Received: 26 March 2018 / Accepted: 9 April 2018 / Published: 11 April 2018

Abstract

:
The core muscles play a central role in stabilizing the head during headers in soccer. The objective of this study was to examine the influence of a fatigued core musculature on the acceleration of the head during jump headers and run headers. Acceleration of the head was measured in a pre-post-design in 68 soccer players (age: 21.5 ± 3.8 years, height: 180.0 ± 13.9 cm, weight: 76.9 ± 8.1 kg). Data were recorded by means of a telemetric 3D acceleration sensor and with a pendulum header. The treatment encompassed two exercises each for the ventral, lateral, and dorsal muscle chains. The acceleration of the head between pre- and post-test was reduced by 0.3 G (p = 0.011) in jump headers and by 0.2 G (p = 0.067) in run headers. An additional analysis of all pretests showed an increased acceleration in run headers when compared to stand headers (p < 0.001) and jump headers (p < 0.001). No differences were found in the sub-group comparisons: semi-professional vs. recreational players, offensive vs. defensive players. Based on the results, we conclude that the acceleration of the head after fatiguing the core muscles does not increase, which stands in contrast to postulated expectations. More tests with accelerated soccer balls are required for a conclusive statement.
Keywords:
heading; fatigue; concussion; soccer; acceleration; kinetics; repetitive head impacts; cumulative exposure

1. Introduction

Headers, with the head actively being used for influencing a match, are unique in sports and represent an important strategic action in soccer. In current studies, suspicions are expressed that headers may have a negative impact on the brain [1,2]. The potential danger of headers is compared to sports such as boxing, american football, and ice hockey, all of which demonstrably promote the development of chronic traumatic encephalopathy [3,4]. In particular, the risk of recurring traumatic brain injuries (concussions) is high [5,6]. Concussions are said to result from collisions with players or the ground because they strongly accelerate the head [7,8,9]. In addition to these unintentional impacts, another potential danger lies in the high number of headers, i.e., thousands of active headers in the course of a soccer career [10,11,12]. Caccese and colleagues [8] are talking about cumulative exposure in this case, a function based on force and frequency of impacts. They examined the head acceleration of 23 female college soccer players during matches and training. Depending on the type of header or collision, they measured average accelerations of 26.1 G to 51.3 G [10].
From a sports science point of view, many questions on kinetics and kinematics remain to be answered, which would be quite important for understanding and associated preventive approaches [13]. Fatigue during soccer matches has been a topic of enlarged interest, since the overall intensity of play has increased [14,15]. Research concerning the influence of factors such as fatigue has been rather rudimentary to date, especially its effects when heading a ball in soccer [13]. Current studies show, for example, that a muscular imbalance between neck flexors and extensors is associated with an increased acceleration of the head when performing a header [16]. In addition, the strength potential of the neck flexors and extensors seems to be a predictor for the accelerations to be expected [17].
During ball contact, the cervical spine and head are in neuromuscular stabilization and stiffened with the trunk, while the acceleration required for a header is generated by the core muscles [18]. Therefore, it seems reasonable to assume that a decoupling of the head–neck–torso alignment takes place due to fatigue or a low training level of the stabilizing muscles, and that in such cases the head is actively moved toward the ball.
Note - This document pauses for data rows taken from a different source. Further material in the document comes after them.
Purine metabolism in Muribaculaceae bacterium sp2 (metagenomic species pangenome msp_0653)
Subsystem of Gut microbiome atlas model msp_0653, a genome-scale metabolic model of Muribaculaceae bacterium sp2 (metagenomic species pangenome msp_0653). It holds 69 reactions.
The model file names no subsystems; reactions are grouped by the subsystem or pathway that their identifiers have in BiGG, VMH, KEGG or MetaCyc.

1. ATP phosphohydrolase (protein-secreting) (rxn00062), EC 3.6.1.3, 3.6.1.5, 3.6.1.8, 3.6.1.15, 3.6.3.1, 3.6.3.2, 3.6.3.3, 3.6.3.4, 3.6.3.5, 3.6.3.6, 3.6.3.7, 3.6.3.8, 3.6.3.9, 3.6.3.10, 3.6.3.11, 3.6.3.12, 3.6.3.14, 3.6.3.15, 3.6.3.16, 3.6.3.17, 3.6.3.18, 3.6.3.19, 3.6.3.20, 3.6.3.21, 3.6.3.22, 3.6.3.23, 3.6.3.24, 3.6.3.25, 3.6.3.26, 3.6.3.27, 3.6.3.28, 3.6.3.29, 3.6.3.30, 3.6.3.31, 3.6.3.32, 3.6.3.33, 3.6.3.34, 3.6.3.35, 3.6.3.36, 3.6.3.37, 3.6.3.38, 3.6.3.39, 3.6.3.40, 3.6.3.41, 3.6.3.42, 3.6.3.43, 3.6.3.44, 3.6.3.46, 3.6.3.47, 3.6.3.48, 3.6.3.49, 3.6.3.50, 3.6.3.51, 3.6.3.52, 3.6.3.53, 3.6.4.1, 3.6.4.2, 3.6.4.3, 3.6.4.4, 3.6.4.5, 3.6.4.6, 3.6.4.7, 3.6.4.8, 3.6.4.9, 3.6.4.10, 3.6.4.11, 3.6.1.-
   H2O + ATP => ADP + Phosphate + H+  (cytosol)

2. ATP pyrophosphate-lyase (cyclizing) (rxn00065), EC 4.6.1.1
   ATP => PPi + cAMP  (cytosol)

3. ATP:AMP phosphotransferase (rxn00097), EC 2.7.4.3
   ATP + AMP <=> 2 ADP  (cytosol)

4. Urea amidohydrolase (rxn00101), EC 3.5.1.5
   H2O + 2 H+ + Urea => CO2 + 2 NH3  (cytosol)

5. AMP phosphoribohydrolase (rxn00131), EC 3.2.2.4
   H2O + AMP <=> ribose-5-phosphate + Adenine  (cytosol)

6. AMP:pyrophosphate phosphoribosyltransferase (rxn00139), EC 2.4.2.7, 2.4.2.8
   PRPP + Adenine => PPi + AMP  (cytosol)

7. Adenine aminohydrolase (rxn00926), EC 3.5.4.2
   H2O + H+ + Adenine => NH3 + HYXN  (cytosol)

8. IMP:pyrophosphate phosphoribosyltransferase (rxn00836), EC 2.4.2.8
   PRPP + HYXN => PPi + IMP  (cytosol)

9. Inosine 5'-monophosphate phosphohydrolase (rxn00831), EC 3.1.3.5, 3.1.3.5
   H2O + IMP => Phosphate + H+ + Inosine  (cytosol)

10. Inosine ribohydrolase (rxn01299), EC 3.2.2.1, 3.2.2.2, 3.2.2.8
   H2O + Inosine <=> D-Ribose + HYXN  (cytosol)

11. Adenosine ribohydrolase (rxn00927), EC 3.2.2.1, 3.2.2.7, 3.2.2.8
   H2O + Adenosine <=> D-Ribose + Adenine  (cytosol)

12. Guanosine ribohydrolase (rxn01226), EC 3.2.2.1, 3.2.2.8
   H2O + Guanosine <=> D-Ribose + Guanine  (cytosol)

13. Xanthosine ribohydrolase (rxn01545), EC 3.2.2.1, 3.2.2.8
   H2O + Xanthosine <=> D-Ribose + XAN  (cytosol)

14. XMP:pyrophosphate phosphoribosyltransferase (rxn01544), EC 2.4.2.22, 2.4.2.8
   PRPP + XAN => PPi + XMP  (cytosol)

15. IMP:NAD+ oxidoreductase (rxn00834), EC 1.1.1.205
   H2O + NAD + IMP <=> NADH + H+ + XMP  (cytosol)

16. Xanthosine-5'-phosphate:ammonia ligase (AMP-forming) (rxn00916), EC 6.3.4.1, 6.3.5.2
   ATP + NH3 + XMP <=> PPi + AMP + H+ + GMP  (cytosol)

17. ATP:(d)GMP phosphotransferase (rxn00239), EC 2.7.4.8
   ATP + GMP <=> ADP + GDP  (cytosol)

18. Guanosine 5'-monophosphate phosphohydrolase (rxn00913), EC 3.1.3.5, 3.1.3.5
   H2O + GMP => Phosphate + H+ + Guanosine  (cytosol)

19. guanosine:orthophosphate ribosyltransferase (rxn01548), EC 2.4.2.1, 2.4.2.15
   Phosphate + H+ + Guanosine <=> Guanine + Ribose 1-phosphate  (cytosol)

20. GMP:pyrophosphate phosphoribosyltransferase (rxn00915), EC 2.4.2.7, 2.4.2.8, 2.4.2.22
   PRPP + Guanine => PPi + GMP  (cytosol)

21. Guanine aminohydrolase (rxn01225), EC 3.5.4.3
   H2O + H+ + Guanine => NH3 + XAN  (cytosol)

22. Xanthosine:orthophosphate ribosyltransferase (rxn01649), EC 2.4.2.1
   Phosphate + H+ + Xanthosine <=> XAN + Ribose 1-phosphate  (cytosol)

23. Adenosine:orthophosphate ribosyltransferase (rxn01138), EC 2.4.2.1
   Phosphate + H+ + Adenosine <=> Adenine + Ribose 1-phosphate  (cytosol)

24. Deoxyadenosine:orthophosphate ribosyltransferase (rxn01859), EC 2.4.2.1, 2.4.2.4
   Phosphate + H+ + Deoxyadenosine <=> Adenine + deoxyribose-1-phosphate  (cytosol)

25. Deoxyguanosine:orthophosphate ribosyltransferase (rxn01446), EC 2.4.2.1, 2.4.2.4
   Phosphate + H+ + Deoxyguanosine <=> Guanine + deoxyribose-1-phosphate  (cytosol)

26. Deoxyinosine:orthophosphate ribosyltransferase (rxn01985), EC 2.4.2.1, 2.4.2.4
   Phosphate + H+ + Deoxyinosine <=> HYXN + deoxyribose-1-phosphate  (cytosol)

27. inosine:orthophosphate ribosyltransferase (rxn01358), EC 2.4.2.1, 2.4.2.15
   Phosphate + H+ + Inosine <=> HYXN + Ribose 1-phosphate  (cytosol)

28. Xanthosine-5'-phosphate:L-glutamine amido-ligase (AMP-forming) (rxn00917), EC 6.3.5.2
   H2O + ATP + L-Glutamine + XMP => PPi + AMP + L-Glutamate + H+ + GMP  (cytosol)

29. Xanthosine 5'-phosphate phosphohydrolase (rxn01961), EC 3.1.3.5, 3.1.3.5
   H2O + XMP => Phosphate + H+ + Xanthosine  (cytosol)

30. IMP 1,2-hydrolase (decyclizing) (rxn00832), EC 3.5.4.10
   H2O + IMP <=> FAICAR  (cytosol)

31. IMP:L-aspartate ligase (GDP-forming) (rxn00838), EC 6.3.4.4
   GTP + L-Aspartate + IMP <=> Phosphate + GDP + 2 H+ + Adenylosuccinate  (cytosol)

32. N6-(1,2-Dicarboxyethyl)AMP AMP-lyase (rxn00800), EC 4.3.2.2
   Adenylosuccinate <=> AMP + Fumarate  (cytosol)

33. 1-(5'-Phosphoribosyl)-5-amino-4-(N-succinocarboxamide)-imidazole (rxn03136), EC 4.3.2.2
   SAICAR <=> Fumarate + AICAR  (cytosol)

34. 10-Formyltetrahydrofolate:5'-phosphoribosyl-5-amino-4- (rxn03137), EC 2.1.2.3
   10-Formyltetrahydrofolate + AICAR => Tetrahydrofolate + FAICAR  (cytosol)

35. Adenosine 5'-monophosphate phosphohydrolase (rxn00132), EC 3.1.3.5, 3.1.3.5
   H2O + AMP => Phosphate + H+ + Adenosine  (cytosol)

36. ATP:adenosine 5'-phosphotransferase (rxn00134), EC 2.7.1.20, 2.7.1.74
   ATP + Adenosine => ADP + AMP  (cytosol)

37. ATP:nucleoside-diphosphate phosphatransferase (rxn00237), EC 2.7.4.6
   ATP + GDP <=> ADP + GTP  (cytosol)

38. ATP:nucleoside-diphosphate phosphatransferase (rxn00238), EC 2.7.4.6
   ATP + NDP <=> ADP + NTP  (cytosol)

39. Guanosine-3',5'-bis(diphosphate) 3'-pyrophosphohydrolase (rxn00242), EC 3.1.7.2
   H2O + Guanosine 3',5'-bis(diphosphate) => PPi + GDP  (cytosol)

40. Guanosine 5'-triphosphate pyrophosphohydrolase (rxn00301), EC 3.6.1.8, 3.6.1.19
   H2O + GTP => PPi + GMP  (cytosol)

41. ATP:GTP 3'-pyrophosphotransferase (rxn00303), EC 2.7.6.5
   ATP + GTP => AMP + Guanosine 5'-triphosphate,3'-diphosphate  (cytosol)

42. GTP:pyruvate O2-phosphotransferase (rxn00304), EC 2.7.1.40
   GDP + Phosphoenolpyruvate => Pyruvate + GTP  (cytosol)

43. GTP pyrophosphate-lyase (cyclizing) (rxn00307), EC 4.6.1.1, 4.6.1.2
   GTP => PPi + cGMP  (cytosol)

44. ATP:nucleoside-diphosphate phosphatransferase (rxn00515), EC 2.7.4.6
   ATP + IDP <=> ADP + ITP  (cytosol)

45. Inosine 5'-triphosphate pyrophosphohydrolase (rxn00514), EC 3.6.1.8, 3.6.1.19
   H2O + ITP => PPi + IMP  (cytosol)

46. ADPribose ribophosphohydrolase (rxn00775), EC 3.6.1.13
   H2O + ADPribose => AMP + ribose-5-phosphate  (cytosol)

47. 5-Phosphoribosylamine:pyrophosphate phosphoribosyltransferase (rxn00790), EC 2.4.2.14
   H2O + L-Glutamine + PRPP => PPi + L-Glutamate + 5-Phosphoribosylamine  (cytosol)

48. 5-Phospho-D-ribosylamine:glycine ligase (ADP-forming) (rxn02895), EC 6.3.4.13
   ATP + Glycine + 5-Phosphoribosylamine => ADP + Phosphate + H+ + GAR  (cytosol)

49. 10-Formyltetrahydrofolate:5'-phosphoribosylglycinamide (rxn03004), EC 2.1.2.2
   10-Formyltetrahydrofolate + GAR => H+ + Tetrahydrofolate + N-Formyl-GAR  (cytosol)

50. 5'-Phosphoribosylformylglycinamide:L-glutamine amido-ligase (rxn03084), EC 6.3.5.3
   H2O + ATP + L-Glutamine + N-Formyl-GAR => ADP + Phosphate + L-Glutamate + H+ + 5'-Phosphoribosylformylglycinamidine  (cytosol)

51. 2-(Formamido)-N1-(5-phosphoribosyl)acetamidine cyclo-ligase (rxn02937), EC 6.3.3.1
   ATP + 5'-Phosphoribosylformylglycinamidine <=> ADP + Phosphate + H+ + AIR  (cytosol)

52. XTP pyrophosphohydrolase (rxn01962), EC 3.6.1.19
   H2O + XTP => PPi + XMP  (cytosol)

53. ATP:nucleoside-diphosphate phosphatransferase (rxn02517), EC 2.7.4.6
   ATP + dIDP <=> ADP + dITP  (cytosol)

54. 2'-Deoxyinosine-5'-triphosphate pyrophosphohydrolase (rxn02518), EC 3.6.1.19
   H2O + dITP => PPi + dIMP  (cytosol)

55. 2',3'-Cyclic AMP 3'-nucleotidohydrolase (rxn02521), EC 3.1.4.16
   H2O + 2',3'-Cyclic AMP => 3'-AMP  (cytosol)

56. 3'-Adenosine monophosphate phosphohydrolase (rxn01139), EC 3.1.3.6
   H2O + 3'-AMP => Phosphate + H+ + Adenosine  (cytosol)

57. 1-(5'-Phosphoribosyl)-5-amino-4-imidazolecarboxamide:pyrophosphate (rxn03039), EC 2.4.2.7
   PRPP + 5-Amino-4-imidazolecarboxyamide => PPi + AICAR  (cytosol)

58. 1-(5-Phosphoribosyl)-5-amino-4-carboxyimidazole:L-aspartate ligase (rxn03147), EC 6.3.2.6
   ATP + L-Aspartate + 5'-Phosphoribosyl-4-carboxy-5-aminoimidazole => ADP + Phosphate + 2 H+ + SAICAR  (cytosol)

59. 2',3'-Cyclic GMP 3'-nucleotidohydrolase (rxn03483), EC 3.1.4.16
   H2O + 2',3'-Cyclic GMP => Gp  (cytosol)

60. Guanosine 3'-phosphate phosphohydrolase (rxn01549), EC 3.1.3.6
   H2O + Gp => Phosphate + H+ + Guanosine  (cytosol)

61. 5-carboxyamino-1-(5-phospho-D-ribosyl)imidazole carboxymutase (rxn05115), EC 5.4.99.18
   5'-Phosphoribosyl-4-carboxy-5-aminoimidazole => H+ + 5-phosphoribosyl-5-carboxyaminoimidazole  (cytosol)

62. Ribonucleotide reductase: GDP (rxn05233), EC 1.17.4.1
   GDP + trdrd => H2O + dGDP + trdox  (cytosol)

63. ATP:nucleoside-diphosphate phosphatransferase (rxn01353), EC 2.7.4.6
   ATP + dGDP <=> ADP + dGTP  (cytosol)

64. 2'-Deoxyguanosine 5'-triphosphate pyrophosphohydrolase (rxn01351), EC 3.6.1.19
   H2O + dGTP => PPi + dGMP  (cytosol)

65. 2'-Deoxyguanosine 5'-monophosphate phosphohydrolase (rxn01445), EC 3.1.3.5, 3.1.3.5
   H2O + dGMP => Phosphate + H+ + Deoxyguanosine  (cytosol)

66. dGTP triphosphohydrolase (rxn01352), EC 3.1.5.1
   H+ + Deoxyguanosine + Triphosphate => H2O + dGTP  (cytosol)

67. ATP:(d)GMP phosphotransferase (rxn01509), EC 2.7.4.12, 2.7.4.8
   ATP + dGMP <=> ADP + dGDP  (cytosol)

68. dATP:pyruvate O2-phosphotransferase (rxn01354), EC 2.7.1.40
   Phosphoenolpyruvate + dGDP => Pyruvate + dGTP  (cytosol)

69. Ribonucleotide reductase: GTP (rxn05234), EC 1.17.4.2
   GTP + trdrd => H2O + dGTP + trdox  (cytosol)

This in turn results in a reduction of the accelerated mass used for the force impact (head versus head–neck–torso) [19,20]. An amplified nodding motion could then compensate for the fatigued core muscles, which would be associated with an increased activation of the neck musculature [21].
The aim of this study was to examine the influence of a fatigued core-stabilizing musculature on the acceleration of the head during headers from a jumping and running motion. Additionally, the data collected was to determine whether general differences (before fatigue) exist between headers performed from a standing position, a jumping and a running motion. Moreover, we aimed for a sub-group comparison to identify how acceleration differs between defensive and offensive players and between semi-professional and recreational players.

2. Materials and Methods

2.1. Subjects

A sample of 68 soccer players was the basis for examining the acceleration of the head during headers using a pendulum header before and after fatigue (68 active players: 4th division to 9th division and active recreational players, 21.5 ± 3.8 years, height 180.0 ± 13.9 cm, weight 76.9 ± 8.1 kg). All test persons had long-term match and header experience. Exclusion criteria were acute or chronic cervical spine issues, traumatic brain injuries (concussions) in the eight weeks before the tests as well as acute injuries, acute infections, or illness. Before the beginning of the study, all subjects were informed about the test design, procedure, and potential risks, and gave their written informed consent. Participation was voluntary and did not involve any financial remuneration. The study was designed and conducted based on the current Declaration of Helsinki guidelines and approved by the ethics commission of the Technische Universität Kaiserslautern [22].
The parameters required for categorizing the sub-groups were gathered by means of a separate questionnaire. The categorization limits were normative (see Table 1). Goalkeepers were excluded from the comparison of offensive and defensive players. Players from the 7th, 8th, and 9th division and goalkeepers were excluded from the comparison of semi-professional and recreational players.

2.2. Kinetic Analysis

Head acceleration during ball contact was determined by means of a DTS 3D accelerometer (Noraxon USA Inc., Scottsdale, AZ, USA; 22 × 16 × 7 mm 2.8 gm) attached to the occipital area. It was attached using an individually adjustable rubber band (Noraxon USA Inc.; 1000 × 35 mm). The resulting vector was calculated based on the acceleration values of the x-, y- and z-axis. The moment of highest acceleration within six frames (six frames = 0.03 s; from one frame before the first ball contact to five frames after the first ball contact) was determined following Naunheim et al., who stated that the first 0.015 s after the ball contact is crucial [23]. Two tests each were recorded and averaged.

2.3. The Header

Three types of headers (from a standing position and from a jumping and running motion) were performed using a pendulum header (Derbystar, Goch, Germany; model: Swing, size: 5, diameter: 22 cm) (see Table 2). In all header variants, the ball was to be headed as powerfully as possible in a horizontal forward direction. The influence of fatigue in the pre-post comparison was determined based on the jump and run header variants. The header from a standing position, which was performed only in the pre-test, was included for an additional comparison between the three header variants and two sub-group comparisons (see Figure 1). In order to familiarize themselves with the pendulum header and to minimize learning effects, the test persons performed three trial headers for each variant before the actual test.

2.4. Treatment

The core-stabilizing musculature was fatigued directly after the pre-test based on an extended version of the Bourban test. The first four exercised (Figure 2, Figure 3, Figure 4 and Figure 5) correspond to the Bourban test specifications [24,25]. Subsequently, another back exercise (static hyperextension, Figure 6) and an abdominal exercise (Sling: plank crunch, Figure 7) followed. In all, two exercises were each performed for the ventral, lateral, and dorsal muscle chains:
  • Plank with alternating leg lifts (Figure 2)       (Bourban test)
  • Right-side plank with pelvis drop and lift (Figure 3)  (Bourban test)
  • Left-side plank with pelvis drop and lift (Figure 4)  (Bourban test)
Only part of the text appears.